Work order - For the records that follow, please set down exactly the lines between the one holding "Paper: PMC11565118" and the one holding "IDO2, KIR3DL1, PDCD1LG2", inclusive, and only those.
(Source records Opens)
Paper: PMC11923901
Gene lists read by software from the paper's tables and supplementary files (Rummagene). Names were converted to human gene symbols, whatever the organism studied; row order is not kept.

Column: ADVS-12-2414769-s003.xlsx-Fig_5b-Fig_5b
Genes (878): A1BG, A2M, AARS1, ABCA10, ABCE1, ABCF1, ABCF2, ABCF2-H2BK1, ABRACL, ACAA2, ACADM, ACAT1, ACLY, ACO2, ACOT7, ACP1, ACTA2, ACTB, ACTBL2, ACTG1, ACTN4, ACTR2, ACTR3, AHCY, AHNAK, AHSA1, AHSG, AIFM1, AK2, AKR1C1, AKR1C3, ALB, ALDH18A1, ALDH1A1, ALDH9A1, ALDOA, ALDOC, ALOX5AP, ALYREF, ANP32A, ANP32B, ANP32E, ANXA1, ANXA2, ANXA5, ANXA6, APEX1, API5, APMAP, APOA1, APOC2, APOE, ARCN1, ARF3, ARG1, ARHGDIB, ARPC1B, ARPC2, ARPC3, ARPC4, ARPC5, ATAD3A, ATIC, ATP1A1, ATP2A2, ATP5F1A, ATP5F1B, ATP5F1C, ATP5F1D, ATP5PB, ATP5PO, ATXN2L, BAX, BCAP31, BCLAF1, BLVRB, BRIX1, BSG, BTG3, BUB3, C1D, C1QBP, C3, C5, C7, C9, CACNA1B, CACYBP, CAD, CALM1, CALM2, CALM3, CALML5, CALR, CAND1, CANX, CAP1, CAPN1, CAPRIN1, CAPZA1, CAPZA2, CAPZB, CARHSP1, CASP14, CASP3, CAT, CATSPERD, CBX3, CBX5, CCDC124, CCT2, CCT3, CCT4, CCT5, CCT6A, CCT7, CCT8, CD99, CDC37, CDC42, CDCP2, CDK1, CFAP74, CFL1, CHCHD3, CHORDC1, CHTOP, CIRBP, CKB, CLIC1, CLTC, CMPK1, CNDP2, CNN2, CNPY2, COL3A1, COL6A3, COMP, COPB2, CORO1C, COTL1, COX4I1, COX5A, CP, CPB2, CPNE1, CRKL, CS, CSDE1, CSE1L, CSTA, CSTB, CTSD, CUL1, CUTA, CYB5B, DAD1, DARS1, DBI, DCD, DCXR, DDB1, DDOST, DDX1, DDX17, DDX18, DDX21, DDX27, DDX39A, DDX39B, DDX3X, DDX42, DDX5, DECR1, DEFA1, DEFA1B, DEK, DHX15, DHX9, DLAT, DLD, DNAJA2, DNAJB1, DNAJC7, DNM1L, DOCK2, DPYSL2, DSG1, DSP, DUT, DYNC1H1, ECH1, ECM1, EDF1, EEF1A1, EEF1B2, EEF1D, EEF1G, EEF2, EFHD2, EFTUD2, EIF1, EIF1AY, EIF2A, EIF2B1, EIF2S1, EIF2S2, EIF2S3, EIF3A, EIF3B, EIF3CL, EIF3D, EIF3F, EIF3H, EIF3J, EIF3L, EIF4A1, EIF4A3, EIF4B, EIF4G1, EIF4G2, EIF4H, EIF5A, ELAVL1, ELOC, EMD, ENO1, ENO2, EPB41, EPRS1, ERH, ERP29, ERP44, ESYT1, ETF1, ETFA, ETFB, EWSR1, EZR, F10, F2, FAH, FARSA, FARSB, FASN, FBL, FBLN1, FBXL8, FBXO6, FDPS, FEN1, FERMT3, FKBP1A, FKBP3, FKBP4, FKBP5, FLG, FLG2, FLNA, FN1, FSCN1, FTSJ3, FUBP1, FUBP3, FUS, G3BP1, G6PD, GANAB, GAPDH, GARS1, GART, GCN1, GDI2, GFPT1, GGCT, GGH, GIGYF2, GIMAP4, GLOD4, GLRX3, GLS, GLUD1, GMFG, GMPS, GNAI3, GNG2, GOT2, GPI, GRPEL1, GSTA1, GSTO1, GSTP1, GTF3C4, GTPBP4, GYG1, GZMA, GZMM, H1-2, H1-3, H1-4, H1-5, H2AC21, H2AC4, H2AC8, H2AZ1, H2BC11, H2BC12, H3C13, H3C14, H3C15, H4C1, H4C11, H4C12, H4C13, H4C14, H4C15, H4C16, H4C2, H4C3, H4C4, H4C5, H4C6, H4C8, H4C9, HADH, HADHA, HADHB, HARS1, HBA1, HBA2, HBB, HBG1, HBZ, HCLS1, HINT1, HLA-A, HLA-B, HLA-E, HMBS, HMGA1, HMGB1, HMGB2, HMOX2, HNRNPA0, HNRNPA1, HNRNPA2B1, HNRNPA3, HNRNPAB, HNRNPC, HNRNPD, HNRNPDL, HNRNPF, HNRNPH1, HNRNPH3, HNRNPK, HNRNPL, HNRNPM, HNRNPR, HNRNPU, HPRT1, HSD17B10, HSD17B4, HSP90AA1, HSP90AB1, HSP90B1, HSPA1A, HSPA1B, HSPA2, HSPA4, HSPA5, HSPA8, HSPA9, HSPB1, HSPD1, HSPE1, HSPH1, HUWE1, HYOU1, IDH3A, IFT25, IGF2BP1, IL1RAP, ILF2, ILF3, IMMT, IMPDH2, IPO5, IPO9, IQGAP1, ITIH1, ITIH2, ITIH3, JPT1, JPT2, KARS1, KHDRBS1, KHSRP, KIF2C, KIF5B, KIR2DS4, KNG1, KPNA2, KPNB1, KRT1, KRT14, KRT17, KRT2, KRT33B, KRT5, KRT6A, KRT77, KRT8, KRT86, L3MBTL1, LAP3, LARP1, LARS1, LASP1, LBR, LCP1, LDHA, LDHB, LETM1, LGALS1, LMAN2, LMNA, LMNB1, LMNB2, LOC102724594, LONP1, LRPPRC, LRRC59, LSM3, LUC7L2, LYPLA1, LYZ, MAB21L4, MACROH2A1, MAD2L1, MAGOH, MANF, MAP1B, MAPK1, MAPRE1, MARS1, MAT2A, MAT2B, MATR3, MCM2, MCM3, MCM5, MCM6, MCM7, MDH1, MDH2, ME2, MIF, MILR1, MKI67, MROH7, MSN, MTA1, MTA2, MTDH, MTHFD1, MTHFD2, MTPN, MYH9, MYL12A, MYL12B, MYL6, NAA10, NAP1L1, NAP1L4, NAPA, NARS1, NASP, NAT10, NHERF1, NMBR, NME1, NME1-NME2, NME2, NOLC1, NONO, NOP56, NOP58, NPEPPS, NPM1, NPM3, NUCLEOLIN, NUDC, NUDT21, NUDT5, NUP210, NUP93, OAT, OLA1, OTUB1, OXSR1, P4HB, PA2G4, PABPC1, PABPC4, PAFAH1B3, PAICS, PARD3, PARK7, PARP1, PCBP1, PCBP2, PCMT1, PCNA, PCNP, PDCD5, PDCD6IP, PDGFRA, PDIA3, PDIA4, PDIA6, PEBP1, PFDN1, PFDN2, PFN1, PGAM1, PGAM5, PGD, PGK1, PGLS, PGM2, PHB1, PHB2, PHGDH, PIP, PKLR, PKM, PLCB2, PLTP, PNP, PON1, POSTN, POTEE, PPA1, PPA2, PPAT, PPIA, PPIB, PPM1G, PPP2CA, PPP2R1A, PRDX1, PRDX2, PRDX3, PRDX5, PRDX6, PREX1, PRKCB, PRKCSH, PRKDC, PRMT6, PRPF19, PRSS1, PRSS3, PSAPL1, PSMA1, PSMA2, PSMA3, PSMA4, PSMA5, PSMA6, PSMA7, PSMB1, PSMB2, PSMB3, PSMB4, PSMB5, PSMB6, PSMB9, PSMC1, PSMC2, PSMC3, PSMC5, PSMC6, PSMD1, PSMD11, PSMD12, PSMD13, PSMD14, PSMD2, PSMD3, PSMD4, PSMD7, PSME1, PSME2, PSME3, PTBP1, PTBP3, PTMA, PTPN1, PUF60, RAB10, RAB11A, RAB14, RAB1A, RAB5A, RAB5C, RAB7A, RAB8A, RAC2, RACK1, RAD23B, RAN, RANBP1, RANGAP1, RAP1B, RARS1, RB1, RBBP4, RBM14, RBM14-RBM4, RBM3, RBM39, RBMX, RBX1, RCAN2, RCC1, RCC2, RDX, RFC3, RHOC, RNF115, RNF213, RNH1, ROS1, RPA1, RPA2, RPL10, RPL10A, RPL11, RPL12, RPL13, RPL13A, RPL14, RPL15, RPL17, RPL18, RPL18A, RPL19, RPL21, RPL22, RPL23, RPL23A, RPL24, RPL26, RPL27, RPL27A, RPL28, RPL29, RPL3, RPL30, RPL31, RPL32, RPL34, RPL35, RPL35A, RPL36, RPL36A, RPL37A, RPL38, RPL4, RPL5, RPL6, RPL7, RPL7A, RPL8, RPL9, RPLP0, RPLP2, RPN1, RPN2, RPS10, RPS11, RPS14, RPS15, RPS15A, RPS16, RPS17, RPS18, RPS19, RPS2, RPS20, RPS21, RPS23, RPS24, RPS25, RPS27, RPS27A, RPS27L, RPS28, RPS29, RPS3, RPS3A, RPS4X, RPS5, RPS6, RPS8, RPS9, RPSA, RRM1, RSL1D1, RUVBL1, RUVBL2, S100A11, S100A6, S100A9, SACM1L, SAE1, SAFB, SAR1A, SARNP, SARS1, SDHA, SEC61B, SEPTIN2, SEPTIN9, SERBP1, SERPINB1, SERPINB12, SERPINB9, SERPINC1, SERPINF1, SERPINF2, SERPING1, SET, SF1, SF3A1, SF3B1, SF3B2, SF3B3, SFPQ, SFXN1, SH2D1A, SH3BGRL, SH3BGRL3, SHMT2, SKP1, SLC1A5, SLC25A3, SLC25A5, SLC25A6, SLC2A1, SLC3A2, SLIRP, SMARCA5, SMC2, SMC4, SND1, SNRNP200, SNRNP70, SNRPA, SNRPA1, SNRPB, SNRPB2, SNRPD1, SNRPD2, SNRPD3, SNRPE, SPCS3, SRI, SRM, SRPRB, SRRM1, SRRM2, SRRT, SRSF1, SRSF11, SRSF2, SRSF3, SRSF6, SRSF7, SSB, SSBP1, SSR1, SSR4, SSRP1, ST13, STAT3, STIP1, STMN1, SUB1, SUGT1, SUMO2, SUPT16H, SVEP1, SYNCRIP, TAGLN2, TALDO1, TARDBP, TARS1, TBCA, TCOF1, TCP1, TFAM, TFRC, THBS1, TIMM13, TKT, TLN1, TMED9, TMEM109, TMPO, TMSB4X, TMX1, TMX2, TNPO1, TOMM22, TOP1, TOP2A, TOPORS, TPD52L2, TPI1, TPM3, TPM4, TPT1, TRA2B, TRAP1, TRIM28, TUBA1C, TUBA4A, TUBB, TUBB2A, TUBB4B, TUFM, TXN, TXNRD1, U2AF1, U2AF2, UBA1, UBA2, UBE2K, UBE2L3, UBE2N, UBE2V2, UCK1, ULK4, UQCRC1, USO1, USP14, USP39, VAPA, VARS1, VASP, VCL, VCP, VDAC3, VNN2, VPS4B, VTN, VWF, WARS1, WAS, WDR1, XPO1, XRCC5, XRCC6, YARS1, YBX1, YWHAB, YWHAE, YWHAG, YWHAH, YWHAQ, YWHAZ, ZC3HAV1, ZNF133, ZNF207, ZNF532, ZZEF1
(Source records Closes)
(Source records Opens)
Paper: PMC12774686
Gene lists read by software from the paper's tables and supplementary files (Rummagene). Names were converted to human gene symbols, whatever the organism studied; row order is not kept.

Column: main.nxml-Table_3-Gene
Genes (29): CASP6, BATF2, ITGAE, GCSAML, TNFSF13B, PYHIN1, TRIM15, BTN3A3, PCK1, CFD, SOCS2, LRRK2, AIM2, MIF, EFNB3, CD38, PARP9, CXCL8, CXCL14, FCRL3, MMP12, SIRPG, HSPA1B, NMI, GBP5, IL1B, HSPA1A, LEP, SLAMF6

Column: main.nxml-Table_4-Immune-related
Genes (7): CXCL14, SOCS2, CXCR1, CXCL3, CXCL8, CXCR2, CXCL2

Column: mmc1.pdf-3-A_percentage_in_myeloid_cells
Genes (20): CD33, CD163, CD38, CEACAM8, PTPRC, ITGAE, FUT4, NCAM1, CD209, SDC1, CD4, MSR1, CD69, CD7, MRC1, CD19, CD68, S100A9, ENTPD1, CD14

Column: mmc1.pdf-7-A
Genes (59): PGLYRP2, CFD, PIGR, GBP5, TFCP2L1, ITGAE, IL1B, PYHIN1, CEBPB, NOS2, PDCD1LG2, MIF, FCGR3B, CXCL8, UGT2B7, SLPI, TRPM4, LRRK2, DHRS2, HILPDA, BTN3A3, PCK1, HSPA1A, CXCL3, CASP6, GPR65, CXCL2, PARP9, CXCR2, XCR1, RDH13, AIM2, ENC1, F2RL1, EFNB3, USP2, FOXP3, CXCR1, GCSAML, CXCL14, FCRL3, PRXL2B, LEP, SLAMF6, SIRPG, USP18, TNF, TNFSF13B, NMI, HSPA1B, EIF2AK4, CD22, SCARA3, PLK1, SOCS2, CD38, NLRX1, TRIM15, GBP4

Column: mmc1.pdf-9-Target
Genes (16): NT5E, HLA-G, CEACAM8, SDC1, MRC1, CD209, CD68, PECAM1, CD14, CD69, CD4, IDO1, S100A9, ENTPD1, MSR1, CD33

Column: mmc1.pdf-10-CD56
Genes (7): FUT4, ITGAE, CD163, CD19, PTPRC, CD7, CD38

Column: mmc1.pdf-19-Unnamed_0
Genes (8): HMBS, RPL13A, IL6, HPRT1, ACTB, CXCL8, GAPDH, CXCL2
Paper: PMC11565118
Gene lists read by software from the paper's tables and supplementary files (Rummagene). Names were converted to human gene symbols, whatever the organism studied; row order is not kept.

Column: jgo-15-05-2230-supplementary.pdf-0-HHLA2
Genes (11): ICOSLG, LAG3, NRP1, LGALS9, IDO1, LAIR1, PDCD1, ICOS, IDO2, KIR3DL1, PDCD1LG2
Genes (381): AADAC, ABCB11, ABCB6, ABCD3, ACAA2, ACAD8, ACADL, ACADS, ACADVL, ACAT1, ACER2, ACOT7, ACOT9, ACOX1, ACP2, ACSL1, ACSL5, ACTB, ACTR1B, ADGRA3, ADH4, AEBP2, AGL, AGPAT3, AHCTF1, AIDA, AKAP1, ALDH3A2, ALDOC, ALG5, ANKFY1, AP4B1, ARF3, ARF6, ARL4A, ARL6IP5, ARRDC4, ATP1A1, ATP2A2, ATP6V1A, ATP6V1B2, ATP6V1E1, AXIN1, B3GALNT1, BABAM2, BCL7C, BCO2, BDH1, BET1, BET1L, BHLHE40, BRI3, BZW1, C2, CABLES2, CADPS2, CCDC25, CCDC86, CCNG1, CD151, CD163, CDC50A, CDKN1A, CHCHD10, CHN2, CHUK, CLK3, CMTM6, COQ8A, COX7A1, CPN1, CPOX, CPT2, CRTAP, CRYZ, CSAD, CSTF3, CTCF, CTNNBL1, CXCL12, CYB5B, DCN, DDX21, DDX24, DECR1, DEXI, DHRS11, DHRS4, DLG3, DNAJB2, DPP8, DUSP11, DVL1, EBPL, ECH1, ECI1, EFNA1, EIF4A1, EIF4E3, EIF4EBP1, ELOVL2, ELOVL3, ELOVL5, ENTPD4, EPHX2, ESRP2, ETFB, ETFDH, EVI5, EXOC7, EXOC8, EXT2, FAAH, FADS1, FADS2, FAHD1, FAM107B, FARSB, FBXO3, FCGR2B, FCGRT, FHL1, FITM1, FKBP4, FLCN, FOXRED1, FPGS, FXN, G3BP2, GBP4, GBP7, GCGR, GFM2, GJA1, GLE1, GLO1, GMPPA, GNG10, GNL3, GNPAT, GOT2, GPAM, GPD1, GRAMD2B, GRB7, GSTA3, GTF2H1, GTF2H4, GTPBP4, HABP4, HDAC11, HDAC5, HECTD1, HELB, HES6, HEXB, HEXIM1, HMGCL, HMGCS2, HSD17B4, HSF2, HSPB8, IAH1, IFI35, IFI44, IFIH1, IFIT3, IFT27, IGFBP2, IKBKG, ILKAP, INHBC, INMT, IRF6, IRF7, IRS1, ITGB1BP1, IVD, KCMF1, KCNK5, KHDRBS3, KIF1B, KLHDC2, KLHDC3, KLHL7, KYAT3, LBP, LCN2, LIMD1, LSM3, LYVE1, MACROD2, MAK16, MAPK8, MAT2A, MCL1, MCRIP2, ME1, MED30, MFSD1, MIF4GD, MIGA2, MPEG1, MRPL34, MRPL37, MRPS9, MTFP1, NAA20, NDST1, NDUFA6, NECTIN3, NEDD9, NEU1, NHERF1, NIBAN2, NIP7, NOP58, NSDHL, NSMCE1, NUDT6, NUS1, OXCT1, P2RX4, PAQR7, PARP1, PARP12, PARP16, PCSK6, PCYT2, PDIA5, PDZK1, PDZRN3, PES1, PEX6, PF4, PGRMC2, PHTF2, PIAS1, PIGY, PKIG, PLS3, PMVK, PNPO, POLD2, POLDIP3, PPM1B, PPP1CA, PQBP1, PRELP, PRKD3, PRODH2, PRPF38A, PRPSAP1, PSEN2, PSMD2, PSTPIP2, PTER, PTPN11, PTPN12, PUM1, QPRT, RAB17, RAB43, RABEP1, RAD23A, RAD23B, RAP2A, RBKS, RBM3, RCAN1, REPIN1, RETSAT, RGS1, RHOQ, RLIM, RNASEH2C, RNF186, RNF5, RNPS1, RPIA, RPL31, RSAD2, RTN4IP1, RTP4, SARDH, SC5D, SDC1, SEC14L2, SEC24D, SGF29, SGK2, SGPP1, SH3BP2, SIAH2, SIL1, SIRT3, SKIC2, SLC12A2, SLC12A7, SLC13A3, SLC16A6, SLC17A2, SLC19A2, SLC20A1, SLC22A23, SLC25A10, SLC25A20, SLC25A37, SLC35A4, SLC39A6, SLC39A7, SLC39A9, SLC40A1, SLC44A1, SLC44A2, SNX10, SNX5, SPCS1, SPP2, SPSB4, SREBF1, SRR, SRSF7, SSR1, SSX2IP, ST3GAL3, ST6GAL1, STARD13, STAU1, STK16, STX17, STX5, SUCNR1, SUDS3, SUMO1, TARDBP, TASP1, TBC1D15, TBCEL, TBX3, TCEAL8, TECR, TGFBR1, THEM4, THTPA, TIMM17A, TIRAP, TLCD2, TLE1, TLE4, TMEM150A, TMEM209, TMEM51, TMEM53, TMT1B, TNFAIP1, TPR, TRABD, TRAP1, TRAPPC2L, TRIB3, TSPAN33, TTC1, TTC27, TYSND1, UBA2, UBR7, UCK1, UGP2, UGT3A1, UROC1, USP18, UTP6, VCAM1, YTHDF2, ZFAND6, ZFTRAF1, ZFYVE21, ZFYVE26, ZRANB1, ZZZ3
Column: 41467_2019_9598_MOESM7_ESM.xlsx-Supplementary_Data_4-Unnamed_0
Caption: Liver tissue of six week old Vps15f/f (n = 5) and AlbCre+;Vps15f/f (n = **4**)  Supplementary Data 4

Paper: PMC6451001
(Source records Closes)
Response box -
Paper: PMC11565118
Gene lists read by software from the paper's tables and supplementary files (Rummagene). Names were converted to human gene symbols, whatever the organism studied; row order is not kept.

Column: jgo-15-05-2230-supplementary.pdf-0-HHLA2
Genes (11): ICOSLG, LAG3, NRP1, LGALS9, IDO1, LAIR1, PDCD1, ICOS, IDO2, KIR3DL1, PDCD1LG2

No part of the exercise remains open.